Flight JournalOctober 2019
What movie was that?
Guam, February 1966:
A B-52 back from a highly classified Arc Light bombing run over Vietnam was headed in for what was supposed to be a routine landing. The crew had done so dozens of times without incident. So this time should be no different, right? However, when Capt. Bob Amos heard his copilot, Capt. Lee Meyers, exclaim nervously, “The flaps are splitting!” Amos’s heart dropped. With the flaps coming down more on one side than the other, a potentially out-of-control situation was in the making. There’s nothing worse than being responsible for the wreck of your bomber back on home base, the damage to your crew, and—oh, yeah—the death of their highly classified passenger, an internationally famous decorated American war hero and Hollywood legend. Jimmy Stewart was their secret passenger on that flight. Yup, that Jimmy Stewart.
Immediately, Amos ordered the flaps pulled out and up, declaring a major emergency. He was going to need every foot of runway available.
Why was 58-year-old Stewart even in Vietnam much less on that flight?
More Than Just an Actor
James Maitland Stewart didn’t always aspire to be a successful actor. Growing up in Indiana, Pennsylvania, a small rural town with its own small rural grass-strip airport, young Stewart took a keen interest in aviation.

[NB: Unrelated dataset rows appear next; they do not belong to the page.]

# DENR

Organism: Homo sapiens
Source: Harmonizome dataset CM4AI KOLF21J CRISPRi Gene Perturbation Atlas
Set type: gene perturbation
Association: gene-gene perturbation associations by differential expression of gene A following perturbation of gene B
Measurement: gene expression by RNA-seq

density-regulated protein. This gene encodes a protein whose expression was found to increase in cultured cells at high density but not during growth arrest. This gene was also shown to have increased expression in cells overexpressing HER-2/neu proto-oncogene. The protein contains an SUI1 domain. In budding yeast, SUI1 is a translation initiation factor that along with eIF-2 and the initiator tRNA-Met, directs the ribosome to the proper translation start site. Proteins similar to SUI have been found in mammals, insects, and plants. [provided by RefSeq, Jul 2008] (NCBI Entrez Gene Database, 8562)

Increased expression (267):
BMP8A, TLL1, TFF3, ZSCAN31, EYS, IL1RAPL2, FAM174A, KCTD19, TUBA4B, CYP1B1, BEST4, FLI1, BMP8B, CD48, COL9A2, FOLR3, NINJ2, HLA-DQA2, NDST2, MATN4, H2BC13, CPEB1, NR4A2, ZFAND2A, CCDC110,
RAD9B, ELL3, NACAD, CRTC2, ZNF99, ASAP1, ZNF671, EML5, PIK3IP1, HCFC2, PRLR, TEF, CCM2L, CSTL1, GFRA3, NME9, VSTM2L, ZBTB47, OR5B12, RAB9B, HYAL3, ALOX15, CD200R1L, CCDC60, GADL1,
NUDT18, LONRF3, NPIPA7, CRYGB, RASSF9, LGALS9, ITGB1BP2, CFAP58, SPAG1, ZNF763, ARID5A, MCOLN3, TTLL9, CEP295NL, SFXN3, GYPB, FCRL5, KCNMB1, TRPV2, CA9, ZNF555, CACNB3, C1orf146, SYNDIG1L, PLA2G15,
SAXO5, SPRR2A, SLC2A2, MYZAP, ZNF441, HTR3B, F5, ABCA9, FBXO24, ZNF222, MCMDC2, PABPC1L2B, DUSP9, DUSP8, RHCE, IL6ST-DT, CIMAP1B, LOC122526780, H2BC8, DEUP1, H4C2, MCHR1, FDXACB1, RIPK4, PNLIPRP1,
LDB3, MTMR11, OVOL1, C1orf87, PTPRQ, ATP13A5, PTPRR, SPDYE6, ZNF98, ZNF583, MYBPHL, PDE6C, PARP9, SLC5A8, TNFRSF18, CLEC3A, FPGT, S100G, CCR9, TMEM179, C1QTNF2, ARHGEF33, MC1R, HAPLN1, S1PR5,
OR2A12, LDHAL6A, GOLGA6L9, PROKR1, TMEM74B, COX6A2, PHF7, PCDHGA3, HCK, MUC19, PRR23A, OR2F1, KLK3, FSHR, ITGB7, ZC3H12D, EPHA3, TRIM58, CD5L, F2RL2, LRRC46, CTF1, VWDE, ABCG8, ZSCAN1,
DNAH12, MAN2A2, UFSP1, SYNM, RNFT1, C2orf66, ZNF540, FCRLB, NTN1, SP140L, CNR1, LMX1A, ALOX12B, IGSF9B, ZNF304, SLC17A3, GOLGA8N, PDK2, GSDMA, NR1D1, TMEM200B, GJB6, KCNA5, SPATA16, PRPH2,
TP63, CHST5, SDR42E2, RGS4, TMPPE, ANAPC2, EFCC1, C1orf105, ADAP1, INSL6, RASA4, ART4, DNAH7, LTB4R, STK32A, MFNG, TEX30, TESK1, IRF2BP1, ISLR2, FXYD1, PSMA8, CCNO, ZNF311, TMEM215,
KCNK15, ANGPTL7, KCTD8, LAG3, MST1R, PPP1R3G, CHP2, EPO, CYGB, BATF2, C3orf49, SMIM22, ZMYND15, SNAI2, SCIN, UNC119B, CPZ, PTPN2, DES, SLC24A4, ADIRF, POU3F2, GRM2, FAM168A, TTC6,
DDX5, NIPSNAP1, LTBP1, MSH3, SCML2, LCLAT1, ADIPOR2, WARS2, ACTR3B, SCD, SNIP1, ZNF274, SLC35F5, DUSP23, RNF138, SEC13, BRIP1, CCNB1, KARS1, DLG1, MTHFR, AP1AR, TMEM205, KLHL21, ACCS,
GRHL1, SULT2B1, SYTL5, TRIM68, NAGS, WAC, ADH6, ALG10, HEPHL1, FSCN3, COX5A, ZNF215, SEC24B, LIN52, VAV3, ARID1B, AKAP13

Decreased expression (145):
- ACBD7 (acyl-CoA binding domain containing 7)
- RPRML (reprimo like)
- TMEM170B (transmembrane protein 170B)
- TJP3 (tight junction protein 3)
- CAPN10 (calpain 10)
- ANO7 (anoctamin 7)
- TGFB1 (transforming growth factor beta 1)
- ATP1B2 (ATPase Na+/K+ transporting subunit beta 2)
- PLEKHM3 (pleckstrin homology domain containing M3)
- STK25 (serine/threonine kinase 25)
- PXK (PX domain containing serine/threonine kinase like)
- MOCS1 (molybdenum cofactor synthesis 1)
- HOMEZ (homeobox and leucine zipper encoding)
- CMC4 (C-X9-C motif containing 4)
- FEZF1 (FEZ family zinc finger 1)
- RELA (RELA proto-oncogene, NF-kB subunit)
- SACK1G (scaffolding CK1 anchoring protein G)
- GLIS3 (GLIS family zinc finger 3)
- UQCRHL (ubiquinol-cytochrome c reductase hinge protein like)
- HMGN1 (high mobility group nucleosome binding domain 1)
- GALNT9 (polypeptide N-acetylgalactosaminyltransferase 9)
- LRRC63 (leucine rich repeat containing 63)
- LOXL1 (lysyl oxidase like 1)
- SLFN5 (schlafen family member 5)
- ACADS (acyl-CoA dehydrogenase short chain)
- METTL18 (methyltransferase 18, RPL3 N3(tau)-histidine)
- SNAI3 (snail family transcriptional repressor 3)
- FLT4 (fms related receptor tyrosine kinase 4)
- DGKG (diacylglycerol kinase gamma)
- ADH4 (alcohol dehydrogenase 4 (class II), pi polypeptide)
- LMBRD1 (LMBR1 domain containing 1)
- NT5C (5', 3'-nucleotidase, cytosolic)
- RPLP2 (ribosomal protein lateral stalk subunit P2)
- CPT1A (carnitine palmitoyltransferase 1A)
- ZBTB46 (zinc finger and BTB domain containing 46)
- DUSP18 (dual specificity phosphatase 18)
- CMKLR1 (chemerin chemokine-like receptor 1)
- ZNF445 (zinc finger protein 445)
- HUS1 (HUS1 checkpoint clamp component)
- KCNQ5 (potassium voltage-gated channel subfamily Q member 5)
- RCAN1 (regulator of calcineurin 1)
- TGIF2 (TGFB induced factor homeobox 2)
- PLPP6 (phospholipid phosphatase 6)
- GATD1 (glutamine amidotransferase class 1 domain containing 1)
- RUBCNL (rubicon like autophagy enhancer)
- ZNF350 (zinc finger protein 350)
- GDF3 (growth differentiation factor 3)
- SPDYE16 (speedy/RINGO cell cycle regulator family member E16)
- C1orf226 (chromosome 1 open reading frame 226)
- SEMA4A (semaphorin 4A)
- QRICH2 (glutamine rich 2)
- C1orf53 (chromosome 1 open reading frame 53)
- MUTYH (mutY DNA glycosylase)
- PCDHGA10 (protocadherin gamma subfamily A, 10)
- IZUMO2 (IZUMO family member 2)
- TM6SF1 (transmembrane 6 superfamily member 1)
- CXCL17 (C-X-C motif chemokine ligand 17)
- ZNF630 (zinc finger protein 630)
- ZNG1E (Zn regulated GTPase metalloprotein activator 1E)
- DENR (density regulated re-initiation and release factor)
- NBPF9 (NBPF member 9)
- TRIM29 (tripartite motif containing 29)
- SIGLEC10 (sialic acid binding Ig like lectin 10)
- MLXIPL (MLX interacting protein like)
- ZNHIT2 (zinc finger HIT-type containing 2)
- USP35 (ubiquitin specific peptidase 35)
- MOGS (mannosyl-oligosaccharide glucosidase)
- APOBEC2 (apolipoprotein B mRNA editing enzyme catalytic subunit 2)
- IBA57 (iron-sulfur cluster assembly factor IBA57)
- DDRGK1 (DDRGK domain containing 1)
- CRYBB1 (crystallin beta B1)
- ZNF331 (zinc finger protein 331)
- MCAT (malonyl-CoA-acyl carrier protein transacylase)
- GPKOW (G-patch domain and KOW motifs)
- NIPAL2 (NIPA like domain containing 2)
- USP19 (ubiquitin specific peptidase 19)
- PAQR4 (progestin and adipoQ receptor family member 4)
- BLVRB (biliverdin reductase B)
- MMP15 (matrix metallopeptidase 15)
- THY1 (Thy-1 cell surface antigen)
- SLC22A2 (solute carrier family 22 member 2)
- LRIG1 (leucine rich repeats and immunoglobulin like domains 1)
- C19orf18 (chromosome 19 open reading frame 18)
- KCTD15 (potassium channel tetramerization domain containing 15)
- CD24 (CD24 molecule)
- NCR1 (natural cytotoxicity triggering receptor 1)
- RAD9A (RAD9 checkpoint clamp component A)
- MGAT2 (alpha-1,6-mannosyl-glycoprotein 2-beta-N-acetylglucosaminyltransferase)
- PURB (purine rich element binding protein B)
- HIGD2A (HIG1 hypoxia inducible domain family member 2A)
- POLD1 (DNA polymerase delta 1, catalytic subunit)
- VARS1 (valyl-tRNA synthetase 1)
- ALKBH3 (alkB homolog 3, alpha-ketoglutarate dependent dioxygenase)
- NSD1 (nuclear receptor binding SET domain protein 1)
- COX17 (cytochrome c oxidase copper chaperone COX17)
- GALNS (galactosamine (N-acetyl)-6-sulfatase)
- STAM2 (signal transducing adaptor molecule 2)
- MLH1 (mutL homolog 1)
- RNF130 (ring finger protein 130)
- EME1 (essential meiotic structure-specific endonuclease 1)
- SLC25A3 (solute carrier family 25 member 3)
- ASAH1 (N-acylsphingosine amidohydrolase 1)
- SH3D19 (SH3 domain containing 19)
- GDE1 (glycerophosphodiester phosphodiesterase 1)
- ZNF432 (zinc finger protein 432)
- MTERF2 (mitochondrial transcription termination factor 2)
- SAMD1 (sterile alpha motif domain containing 1)
- RPRD2 (regulation of nuclear pre-mRNA domain containing 2)
- CREB3L4 (cAMP responsive element binding protein 3 like 4)
- PSMD13 (proteasome 26S subunit, non-ATPase 13)
- NID1 (nidogen 1)
- WNT5B (Wnt family member 5B)
- RPS21 (ribosomal protein S21)
- RALB (RAS like proto-oncogene B)
- AK3 (adenylate kinase 3)
- UQCRH (ubiquinol-cytochrome c reductase hinge protein)
- FKBP10 (FKBP prolyl isomerase 10)
- RPS23 (ribosomal protein S23)
- BBLN (bublin coiled coil protein)
- UBA52 (ubiquitin A-52 residue ribosomal protein fusion product 1)
- PSMB2 (proteasome 20S subunit beta 2)
- RNASET2 (ribonuclease T2)
- RPL3 (ribosomal protein L3)
- GARIN5A (golgi associated RAB2 interactor 5A)
- NFKB1 (nuclear factor kappa B subunit 1)
- TSC2 (TSC complex subunit 2)
- ANO4 (anoctamin 4)
- GABRA3 (gamma-aminobutyric acid type A receptor subunit alpha3)
- PARP2 (poly(ADP-ribose) polymerase 2)
- RFX4 (regulatory factor X4)
- WDR18 (WD repeat domain 18)
- CYRIB (CYFIP related Rac1 interactor B)
- PLCXD2 (phosphatidylinositol specific phospholipase C X domain containing 2)
- MXD3 (MAX dimerization protein 3)
- SMOC1 (SPARC related modular calcium binding 1)
- CCDC63 (coiled-coil domain containing 63)
- NT5C2 (5'-nucleotidase, cytosolic II)
- MLH3 (mutL homolog 3)
- SHFL (shiftless antiviral inhibitor of ribosomal frameshifting)
- CEP63 (centrosomal protein 63)
- ZNF483 (zinc finger protein 483)
- ZNF721 (zinc finger protein 721)
- COX18 (cytochrome c oxidase assembly factor COX18)
- ARF4 (ARF GTPase 4)
- ZNF292 (zinc finger protein 292)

But it wasn’t until he graduated from Princeton University and became a contract player at Metro-Goldwyn-Mayer (MGM) that the actor began to pursue his love of aeronautics. In 1935, Stewart obtained his private pilot license, upgrading it to a commercial license in 1938. A movie star by then, he owned a Stinson 105, which he used quite often to fly home, from California to Pennsylvania, to visit his parents.
As war loomed, the 6-foot-3-inch, 138-pound actor was drafted, then rejected due to his inability to meet the World War II weight requirements. However, due to his strong sense of duty and his wish to carry on his family’s military tradition, Stewart began eating and almost made the weight requirement. He was still slightly under it, but the U.S. Army cut him a break and enlisted him as a private in March 1941. This was only weeks after he had won an Academy
Award for best actor in The Philadelphia Story and nine months prior to the attack on Pearl Harbor. He went immediately to flight school.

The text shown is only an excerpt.